- _Work instructions_
Set down exactly, from the records below, the line with "Step 2: 5,10-Methylenetetrahydrofolate" through the line with "[Further reactions]", and nothing else.

Recorded data
● ● ● ● ● ● ●

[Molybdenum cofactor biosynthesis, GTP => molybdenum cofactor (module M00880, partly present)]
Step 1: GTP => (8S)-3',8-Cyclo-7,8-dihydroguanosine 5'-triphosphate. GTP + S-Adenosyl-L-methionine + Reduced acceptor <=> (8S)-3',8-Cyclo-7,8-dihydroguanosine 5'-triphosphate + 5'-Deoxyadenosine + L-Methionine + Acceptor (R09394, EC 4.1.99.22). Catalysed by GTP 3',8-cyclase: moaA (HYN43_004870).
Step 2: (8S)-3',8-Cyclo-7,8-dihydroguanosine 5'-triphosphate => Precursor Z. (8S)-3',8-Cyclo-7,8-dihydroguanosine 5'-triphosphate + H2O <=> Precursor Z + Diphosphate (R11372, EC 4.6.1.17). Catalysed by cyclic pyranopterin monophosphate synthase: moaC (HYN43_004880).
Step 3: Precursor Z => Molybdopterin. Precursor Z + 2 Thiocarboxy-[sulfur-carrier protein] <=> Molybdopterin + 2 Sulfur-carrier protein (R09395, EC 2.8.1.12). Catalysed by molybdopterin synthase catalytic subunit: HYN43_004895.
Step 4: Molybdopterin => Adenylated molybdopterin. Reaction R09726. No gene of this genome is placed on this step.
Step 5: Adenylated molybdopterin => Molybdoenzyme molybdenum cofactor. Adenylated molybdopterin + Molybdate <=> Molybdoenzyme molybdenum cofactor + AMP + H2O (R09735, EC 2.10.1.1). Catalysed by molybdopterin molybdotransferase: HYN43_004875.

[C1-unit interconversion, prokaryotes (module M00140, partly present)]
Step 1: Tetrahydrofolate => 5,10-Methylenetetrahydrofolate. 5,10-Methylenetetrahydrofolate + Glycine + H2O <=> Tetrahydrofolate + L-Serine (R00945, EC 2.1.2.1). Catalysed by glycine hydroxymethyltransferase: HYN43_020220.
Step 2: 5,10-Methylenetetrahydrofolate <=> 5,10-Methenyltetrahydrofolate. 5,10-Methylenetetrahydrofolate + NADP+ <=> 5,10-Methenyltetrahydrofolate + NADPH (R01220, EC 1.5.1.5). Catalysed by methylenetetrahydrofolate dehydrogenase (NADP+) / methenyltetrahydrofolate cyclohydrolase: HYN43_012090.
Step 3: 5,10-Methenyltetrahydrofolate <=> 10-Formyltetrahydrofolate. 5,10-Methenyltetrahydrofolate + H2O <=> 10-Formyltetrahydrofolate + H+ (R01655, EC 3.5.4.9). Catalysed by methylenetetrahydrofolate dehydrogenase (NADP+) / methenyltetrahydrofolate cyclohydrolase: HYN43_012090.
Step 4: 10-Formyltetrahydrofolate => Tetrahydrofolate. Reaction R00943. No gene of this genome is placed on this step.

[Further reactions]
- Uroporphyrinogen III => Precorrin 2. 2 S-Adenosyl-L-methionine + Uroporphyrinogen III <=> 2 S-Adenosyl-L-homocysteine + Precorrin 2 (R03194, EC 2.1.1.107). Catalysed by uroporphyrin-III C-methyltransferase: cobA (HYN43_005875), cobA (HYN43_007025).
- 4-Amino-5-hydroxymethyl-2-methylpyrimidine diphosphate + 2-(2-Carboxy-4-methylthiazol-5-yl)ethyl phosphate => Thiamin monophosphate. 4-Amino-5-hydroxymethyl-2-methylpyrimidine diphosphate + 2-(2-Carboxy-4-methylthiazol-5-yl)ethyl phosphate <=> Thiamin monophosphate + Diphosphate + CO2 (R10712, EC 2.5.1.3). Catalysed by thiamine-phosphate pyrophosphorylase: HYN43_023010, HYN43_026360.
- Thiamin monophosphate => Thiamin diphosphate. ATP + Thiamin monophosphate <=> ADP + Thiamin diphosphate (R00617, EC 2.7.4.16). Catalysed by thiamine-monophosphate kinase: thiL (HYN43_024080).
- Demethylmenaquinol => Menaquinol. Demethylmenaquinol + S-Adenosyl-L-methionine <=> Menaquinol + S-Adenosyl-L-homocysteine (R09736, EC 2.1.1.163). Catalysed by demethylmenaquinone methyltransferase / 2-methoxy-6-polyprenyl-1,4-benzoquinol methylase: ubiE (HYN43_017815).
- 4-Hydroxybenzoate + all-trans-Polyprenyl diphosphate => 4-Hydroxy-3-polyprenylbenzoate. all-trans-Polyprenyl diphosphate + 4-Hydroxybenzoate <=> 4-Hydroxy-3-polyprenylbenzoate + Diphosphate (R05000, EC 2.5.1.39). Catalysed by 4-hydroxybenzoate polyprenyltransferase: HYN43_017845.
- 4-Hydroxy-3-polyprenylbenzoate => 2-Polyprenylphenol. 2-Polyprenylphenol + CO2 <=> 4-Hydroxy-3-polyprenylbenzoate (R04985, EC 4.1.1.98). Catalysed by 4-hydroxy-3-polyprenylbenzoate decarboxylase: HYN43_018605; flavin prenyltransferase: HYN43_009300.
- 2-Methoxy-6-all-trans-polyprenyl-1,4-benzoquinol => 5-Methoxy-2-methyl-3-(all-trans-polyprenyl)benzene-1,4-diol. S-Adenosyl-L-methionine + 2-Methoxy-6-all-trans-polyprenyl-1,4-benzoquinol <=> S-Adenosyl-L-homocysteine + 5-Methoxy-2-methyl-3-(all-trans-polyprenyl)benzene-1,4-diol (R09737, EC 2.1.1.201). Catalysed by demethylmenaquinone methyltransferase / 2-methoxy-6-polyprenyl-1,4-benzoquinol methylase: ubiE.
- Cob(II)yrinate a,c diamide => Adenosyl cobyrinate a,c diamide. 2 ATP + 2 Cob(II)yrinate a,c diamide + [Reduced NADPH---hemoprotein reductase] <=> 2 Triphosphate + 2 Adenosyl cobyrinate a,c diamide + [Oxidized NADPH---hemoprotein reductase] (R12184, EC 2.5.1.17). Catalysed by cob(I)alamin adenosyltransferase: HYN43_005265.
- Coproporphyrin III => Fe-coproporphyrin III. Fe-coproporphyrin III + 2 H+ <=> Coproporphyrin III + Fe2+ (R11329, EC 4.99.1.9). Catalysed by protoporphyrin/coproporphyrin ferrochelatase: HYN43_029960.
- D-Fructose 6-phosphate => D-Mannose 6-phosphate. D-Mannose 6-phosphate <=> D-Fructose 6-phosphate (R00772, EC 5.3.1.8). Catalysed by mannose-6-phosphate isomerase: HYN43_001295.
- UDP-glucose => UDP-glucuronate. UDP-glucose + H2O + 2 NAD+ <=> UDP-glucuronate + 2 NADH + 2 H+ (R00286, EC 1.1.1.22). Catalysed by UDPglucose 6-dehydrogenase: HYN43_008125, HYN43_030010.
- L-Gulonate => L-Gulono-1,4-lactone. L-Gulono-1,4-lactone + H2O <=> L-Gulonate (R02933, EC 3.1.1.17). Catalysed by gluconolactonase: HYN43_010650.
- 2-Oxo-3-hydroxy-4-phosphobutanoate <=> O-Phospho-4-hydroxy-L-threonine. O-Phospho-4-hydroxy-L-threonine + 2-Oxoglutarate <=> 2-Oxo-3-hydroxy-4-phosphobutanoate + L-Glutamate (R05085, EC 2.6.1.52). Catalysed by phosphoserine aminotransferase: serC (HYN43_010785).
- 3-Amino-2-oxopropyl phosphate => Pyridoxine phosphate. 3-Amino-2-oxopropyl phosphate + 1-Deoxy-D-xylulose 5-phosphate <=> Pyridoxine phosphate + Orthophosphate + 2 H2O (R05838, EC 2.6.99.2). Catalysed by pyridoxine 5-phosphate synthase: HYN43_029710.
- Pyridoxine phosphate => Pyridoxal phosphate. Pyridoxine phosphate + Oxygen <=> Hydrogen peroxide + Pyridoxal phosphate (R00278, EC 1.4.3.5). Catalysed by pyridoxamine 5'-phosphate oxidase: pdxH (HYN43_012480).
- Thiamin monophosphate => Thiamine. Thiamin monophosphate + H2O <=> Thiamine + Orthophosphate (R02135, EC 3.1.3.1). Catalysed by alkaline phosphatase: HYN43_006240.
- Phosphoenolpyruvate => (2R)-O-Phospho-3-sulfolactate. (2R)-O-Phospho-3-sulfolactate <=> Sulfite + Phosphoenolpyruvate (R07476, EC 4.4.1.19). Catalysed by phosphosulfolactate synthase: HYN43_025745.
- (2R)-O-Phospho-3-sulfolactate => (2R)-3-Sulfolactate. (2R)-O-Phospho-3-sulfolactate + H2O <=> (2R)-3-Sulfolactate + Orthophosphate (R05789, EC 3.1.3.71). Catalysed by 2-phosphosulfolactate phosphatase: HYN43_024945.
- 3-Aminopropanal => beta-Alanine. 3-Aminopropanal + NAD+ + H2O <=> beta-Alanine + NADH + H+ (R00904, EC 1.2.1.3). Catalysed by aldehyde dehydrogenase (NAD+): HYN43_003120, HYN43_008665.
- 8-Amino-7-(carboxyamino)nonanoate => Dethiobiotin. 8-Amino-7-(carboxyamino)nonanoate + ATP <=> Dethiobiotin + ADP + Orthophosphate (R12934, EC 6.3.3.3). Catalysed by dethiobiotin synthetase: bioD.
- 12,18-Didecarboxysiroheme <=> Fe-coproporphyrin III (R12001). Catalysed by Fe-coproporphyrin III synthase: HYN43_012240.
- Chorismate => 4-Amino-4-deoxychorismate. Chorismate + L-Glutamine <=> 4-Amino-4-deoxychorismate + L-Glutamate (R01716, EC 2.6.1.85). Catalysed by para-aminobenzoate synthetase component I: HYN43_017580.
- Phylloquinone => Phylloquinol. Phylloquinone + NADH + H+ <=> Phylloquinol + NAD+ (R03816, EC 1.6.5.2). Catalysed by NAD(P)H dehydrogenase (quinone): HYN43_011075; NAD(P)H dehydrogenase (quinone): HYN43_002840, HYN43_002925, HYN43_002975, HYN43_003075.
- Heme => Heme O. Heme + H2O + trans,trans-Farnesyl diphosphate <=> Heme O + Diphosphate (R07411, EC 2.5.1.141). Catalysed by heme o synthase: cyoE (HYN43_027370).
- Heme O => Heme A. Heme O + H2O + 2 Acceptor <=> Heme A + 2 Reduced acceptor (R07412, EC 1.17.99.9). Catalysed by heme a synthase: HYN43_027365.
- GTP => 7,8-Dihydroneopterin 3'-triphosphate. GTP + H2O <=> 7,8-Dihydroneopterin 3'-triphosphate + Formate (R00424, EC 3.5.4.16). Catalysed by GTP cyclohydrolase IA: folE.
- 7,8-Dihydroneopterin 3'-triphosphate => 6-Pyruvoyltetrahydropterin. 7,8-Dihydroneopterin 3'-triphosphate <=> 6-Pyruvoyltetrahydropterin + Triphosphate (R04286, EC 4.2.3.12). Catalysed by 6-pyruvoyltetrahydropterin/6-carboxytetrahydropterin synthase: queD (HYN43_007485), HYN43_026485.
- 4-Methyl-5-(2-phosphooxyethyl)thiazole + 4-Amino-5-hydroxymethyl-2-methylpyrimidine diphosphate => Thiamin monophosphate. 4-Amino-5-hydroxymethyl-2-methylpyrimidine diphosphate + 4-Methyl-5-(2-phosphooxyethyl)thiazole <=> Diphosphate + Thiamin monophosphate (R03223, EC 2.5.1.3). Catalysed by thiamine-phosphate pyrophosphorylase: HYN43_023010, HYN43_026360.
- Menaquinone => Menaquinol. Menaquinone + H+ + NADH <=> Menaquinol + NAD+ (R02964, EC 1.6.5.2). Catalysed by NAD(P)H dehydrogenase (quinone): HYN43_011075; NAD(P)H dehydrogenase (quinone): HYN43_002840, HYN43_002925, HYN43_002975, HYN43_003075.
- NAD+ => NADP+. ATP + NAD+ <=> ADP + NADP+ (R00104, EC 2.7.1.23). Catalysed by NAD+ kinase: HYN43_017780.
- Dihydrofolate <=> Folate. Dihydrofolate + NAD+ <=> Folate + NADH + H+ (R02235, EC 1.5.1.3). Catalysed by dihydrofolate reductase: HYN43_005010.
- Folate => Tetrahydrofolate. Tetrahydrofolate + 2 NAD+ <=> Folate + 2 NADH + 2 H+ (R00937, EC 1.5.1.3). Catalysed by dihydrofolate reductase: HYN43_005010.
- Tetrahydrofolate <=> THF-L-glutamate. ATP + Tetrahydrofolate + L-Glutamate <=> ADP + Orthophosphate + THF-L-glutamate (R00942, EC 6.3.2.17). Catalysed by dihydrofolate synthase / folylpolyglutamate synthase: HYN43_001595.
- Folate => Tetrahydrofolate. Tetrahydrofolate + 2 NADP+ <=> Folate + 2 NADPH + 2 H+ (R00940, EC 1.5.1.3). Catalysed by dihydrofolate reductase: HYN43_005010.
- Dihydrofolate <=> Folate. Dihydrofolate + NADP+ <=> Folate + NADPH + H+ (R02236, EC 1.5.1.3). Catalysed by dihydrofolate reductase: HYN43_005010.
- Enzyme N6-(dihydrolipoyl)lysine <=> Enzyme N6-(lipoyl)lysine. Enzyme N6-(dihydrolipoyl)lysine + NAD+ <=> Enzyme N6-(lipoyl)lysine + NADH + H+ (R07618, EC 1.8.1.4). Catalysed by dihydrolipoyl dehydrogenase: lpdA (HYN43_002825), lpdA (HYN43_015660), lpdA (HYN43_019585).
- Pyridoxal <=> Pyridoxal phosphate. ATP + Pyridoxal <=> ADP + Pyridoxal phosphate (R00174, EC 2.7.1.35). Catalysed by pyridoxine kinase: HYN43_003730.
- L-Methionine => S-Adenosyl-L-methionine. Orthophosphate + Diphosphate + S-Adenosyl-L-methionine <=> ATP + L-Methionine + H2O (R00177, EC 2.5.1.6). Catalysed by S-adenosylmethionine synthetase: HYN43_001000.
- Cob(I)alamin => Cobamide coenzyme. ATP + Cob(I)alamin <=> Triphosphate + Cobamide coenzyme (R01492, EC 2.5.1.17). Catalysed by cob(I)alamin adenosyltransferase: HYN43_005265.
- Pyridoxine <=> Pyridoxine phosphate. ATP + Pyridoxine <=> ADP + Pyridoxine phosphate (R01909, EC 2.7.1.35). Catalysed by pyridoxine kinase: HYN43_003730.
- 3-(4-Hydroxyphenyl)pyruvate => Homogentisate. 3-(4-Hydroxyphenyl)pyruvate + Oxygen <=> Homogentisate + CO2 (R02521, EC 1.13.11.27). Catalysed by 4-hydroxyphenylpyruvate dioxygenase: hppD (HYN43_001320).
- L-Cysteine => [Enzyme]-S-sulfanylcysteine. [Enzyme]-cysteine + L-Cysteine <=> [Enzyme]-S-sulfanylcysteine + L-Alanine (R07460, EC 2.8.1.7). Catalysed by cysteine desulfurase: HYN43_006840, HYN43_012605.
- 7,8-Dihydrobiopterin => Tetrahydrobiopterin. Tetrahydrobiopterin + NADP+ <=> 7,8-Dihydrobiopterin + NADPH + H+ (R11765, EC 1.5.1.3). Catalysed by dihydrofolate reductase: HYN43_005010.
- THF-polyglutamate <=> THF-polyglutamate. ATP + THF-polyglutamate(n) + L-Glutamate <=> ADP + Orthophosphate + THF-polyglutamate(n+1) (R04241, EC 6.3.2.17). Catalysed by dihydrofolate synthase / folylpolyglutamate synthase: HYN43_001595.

● ● ● ● ● ● ●

- _Output of the task_
Step 2: 5,10-Methylenetetrahydrofolate <=> 5,10-Methenyltetrahydrofolate. 5,10-Methylenetetrahydrofolate + NADP+ <=> 5,10-Methenyltetrahydrofolate + NADPH (R01220, EC 1.5.1.5). Catalysed by methylenetetrahydrofolate dehydrogenase (NADP+) / methenyltetrahydrofolate cyclohydrolase: HYN43_012090.
Step 3: 5,10-Methenyltetrahydrofolate <=> 10-Formyltetrahydrofolate. 5,10-Methenyltetrahydrofolate + H2O <=> 10-Formyltetrahydrofolate + H+ (R01655, EC 3.5.4.9). Catalysed by methylenetetrahydrofolate dehydrogenase (NADP+) / methenyltetrahydrofolate cyclohydrolase: HYN43_012090.
Step 4: 10-Formyltetrahydrofolate => Tetrahydrofolate. Reaction R00943. No gene of this genome is placed on this step.

[Further reactions]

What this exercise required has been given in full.